当機構としては、当該両名が太平洋第七深層域の存在に対し、意図的または偶発的に観測を行った可能性を否定できず、今回の観測逆流との因果関係について現在も調査を継続している

 

【暫定対応】

・第七深層域の監視レベルを“注視モードβ”に移行

・対象Aおよび同行個体の行動ログを継続記録

・当該観測記録をレッドタグで保管、次回評議にて検討予定

 

記録者:深域観測班・M主任

備考:「沈黙するもの」は既存プロトコルの枠外に位置する存在であるため、今後の変動に備え**“想定外対応群”での柔軟運用**を推奨。

 

 

─────

 

 

 長方形の円卓に集まった評議員たちが、黙々と手元の資料を読み込んでいる。

 部屋には時計の秒針の音さえ聞こえそうな沈黙が満ちていた。

 

 そんな中、中央席の男が口を開く。

 

「……以上が最新の観測ログだ。第七深層域、“沈黙するもの”に微弱な現実干渉波。継続時間は0.3秒、外部からの刺激による反応の可能性が高い」

 

 淡々とした口調に、複数の視線が集まった。

 

「起点は?」と別の人物が尋ねる。

 

「正確な特定はできていない。ただ――つい最近確認された行動記録からして、座標的には……対象Aが滞在していた地点と一致している」

 

 ざわ、と一瞬だけ空気が揺れた。

 

「対象A……あの“観測不能領域を伴う未登録個体”か。例の、周辺記録が歪む」

 

「そうだ。記録媒体への干渉、映像ログの欠損、観測不能時間帯の発生……既に複数例が報告されている。そして同行している存在――対象Sは、既知の情報災害的特性を有する」

 

 映し出されたぼやけた映像には、何かを笑いながら話す青年の姿が、不鮮明な輪郭で記録されている。

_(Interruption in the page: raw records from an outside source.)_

Cardiolipin Biosynthesis CL(a-13:0/a-25:0/a-21:0/a-15:0) (SMP0045008, PW045912)

Organism: Homo sapiens
Category: Disease

Description:
Cardiolipin (CL) is an important component of the inner mitochondrial membrane where it constitutes about 20% of the total lipid composition. It is essential for the optimal function of numerous enzymes that are involved in mitochondrial energy metabolism. (Wikipedia) Cardiolipin biosynthesis occurs mainly in the mitochondria, but there also exists an alternative synthesis route for CDP-diacylglycerol that takes place in the endoplasmic reticulum. This second route may supplement this pathway. All membrane-localized enzymes are coloured dark green in the image. First, dihydroxyacetone phosphate (or glycerone phosphate) from glycolysis is used by the cytosolic enzyme glycerol-3-phosphate dehydrogenase [NAD(+)] to synthesize sn-glycerol 3-phosphate. Second, the mitochondrial outer membrane enzyme glycerol-3-phosphate acyltransferase esterifies an acyl-group to the sn-1 position of sn-glycerol 3-phosphate to form 1-acyl-sn-glycerol 3-phosphate (lysophosphatidic acid or LPA). Third, the enzyme 1-acyl-sn-glycerol-3-phosphate acyltransferase converts LPA into phosphatidic acid (PA or 1,2-diacyl-sn-glycerol 3-phosphate) by esterifying an acyl-group to the sn-2 position of the glycerol backbone. PA is then transferred to the inner mitochondrial membrane to continue cardiolipin synthesis. Fourth, magnesium-dependent phosphatidate cytidylyltransferase catalyzes the conversion of PA into CDP-diacylglycerol. Fifth, CDP-diacylglycerol--glycerol-3-phosphate 3-phosphatidyltransferase synthesizes phosphatidylglycerophosphate (PGP). Sixth, phosphatidylglycerophosphatase and protein-tyrosine phosphatase dephosphorylates PGP to form phosphatidylglycerol (PG). Last, cardiolipin synthase catalyzes the synthesis of cardiolipin by transferring a phosphatidyl group from a second CDP-diacylglycerol to PG. It requires a divalent metal cation cofactor. Newly synthesized cardiolipins undergo remodeling, a process carried out by the enzyme tafazzin. A mutated tafazzin gene disrupts this post-synthetic remodeling and causes Barth syndrome (BTHS), an X-linked human disease (PMID: 16973164). BTHS patients seem to lack acyl specificity and consequently, many potential cardiolipin species can exist (PMID: 16226238).

Reactions:
1. NADH + Dihydroxyacetone phosphate + Hydrogen Ion => NAD + Glycerol 3-phosphate; catalysed by Glycerol-3-phosphate dehydrogenase [NAD(+)], cytoplasmic (GPD1)
2. Anteisotridecanoyl-CoA + Glycerol 3-phosphate => Coenzyme A + LPA(a-13:0/0:0); catalysed by Glycerol-3-phosphate acyltransferase 1, mitochondrial (GPAM)
3. Anteisopentacosanoyl-CoA + LPA(a-13:0/0:0) => Coenzyme A + PA(a-13:0/a-25:0); catalysed by 1-acyl-sn-glycerol-3-phosphate acyltransferase epsilon (AGPAT5)
4. Cytidine triphosphate + PA(a-13:0/a-25:0) => CDP-DG(a-13:0/a-25:0) + Pyrophosphate; catalysed by Phosphatidate cytidylyltransferase 2 (CDS2); EC 2.7.7.41
5. CDP-DG(a-13:0/a-25:0) + Glycerol 3-phosphate => PGP(a-13:0/a-25:0) + Cytidine monophosphate; catalysed by CDP-diacylglycerol--glycerol-3-phosphate 3-phosphatidyltransferase, mitochondrial (PGS1); EC 2.7.8.5
6. PGP(a-13:0/a-25:0) + Water => PG(a-13:0/a-25:0) + Phosphate; catalysed by Phosphatidylglycerophosphatase and protein-tyrosine phosphatase 1 (PTPMT1)
7. CDP-DG(a-21:0/a-15:0) + PG(a-13:0/a-25:0) => Cytidine monophosphate + CL(a-13:0/a-25:0/a-21:0/a-15:0); catalysed by Cardiolipin synthase (CRLS1)

Linked pathways:
Glycolysis via Dihydroxyacetone phosphate

Proteins:
Phosphatidate cytidylyltransferase 2 (CDS2, O95674); Cardiolipin synthase (CRLS1, Q9UJA2); CDP-diacylglycerol--glycerol-3-phosphate 3-phosphatidyltransferase, mitochondrial (PGS1, Q32NB8); Glycerol-3-phosphate acyltransferase 1, mitochondrial (GPAM, Q9HCL2); Glycerol-3-phosphate dehydrogenase [NAD(+)], cytoplasmic (GPD1, P21695); Phosphatidylglycerophosphatase and protein-tyrosine phosphatase 1 (PTPMT1, Q8WUK0); 1-acyl-sn-glycerol-3-phosphate acyltransferase epsilon (AGPAT5, Q9NUQ2)

Metabolites:
Anteisopentacosanoyl-CoA; Anteisotridecanoyl-CoA; CDP-DG(a-13:0/a-25:0); CDP-DG(a-21:0/a-15:0); CL(a-13:0/a-25:0/a-21:0/a-15:0); Coenzyme A; Cytidine monophosphate; Cytidine triphosphate; Dihydroxyacetone phosphate; Glycerol 3-phosphate; Hydrogen Ion; LPA(a-13:0/0:0); NAD; NADH; PA(a-13:0/a-25:0); PG(a-13:0/a-25:0); PGP(a-13:0/a-25:0); Phosphate; Pyrophosphate; Water

References:
PMID 16678169, PMID 21173190, PMID 22409430, PMID 18238778, PMID 16460752, PMID 24549054, PMID 7772607, PMID 14702039, PMID 17974005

 隣に立つ白い影は、観測者によって形を変えるのか、いつも一致しない。

 

「“白い幼児体型の人物”か。外見は一貫しないとの報告もあるが……あのペアが、“沈黙するもの”を見た、というのか?」

 

「断定はできない。ただ――偶然にしては、あまりにも一致しすぎている」

 

 評議会の空気が、じわりと重たくなる。

 言葉にされぬ不安が、誰の胸にも広がっていく。

 

「……まさかとは思うが、意図的な接触という可能性は?」

 

 ひときわ低い声が、会議の底を揺らした。

 

「……“あれ”を目覚めさせる動機など、あり得ない。だが、もし無自覚だとすれば……それはそれで、厄介すぎる」

 

「観測によって反応したのならば、次に必要なのは“遮断”だ。対象Aがこれ以上接触しないよう、最低限の封鎖を行うべきでは?」

 

「異論はない。対象AおよびSの行動記録は引き続き追跡し、必要があれば、限定介入も検討する」

 

「それで……あの“沈黙するもの”は、このまま再び沈黙するのか?」

 

 誰ともなく漏れた呟きに、部屋の全員が目を伏せた。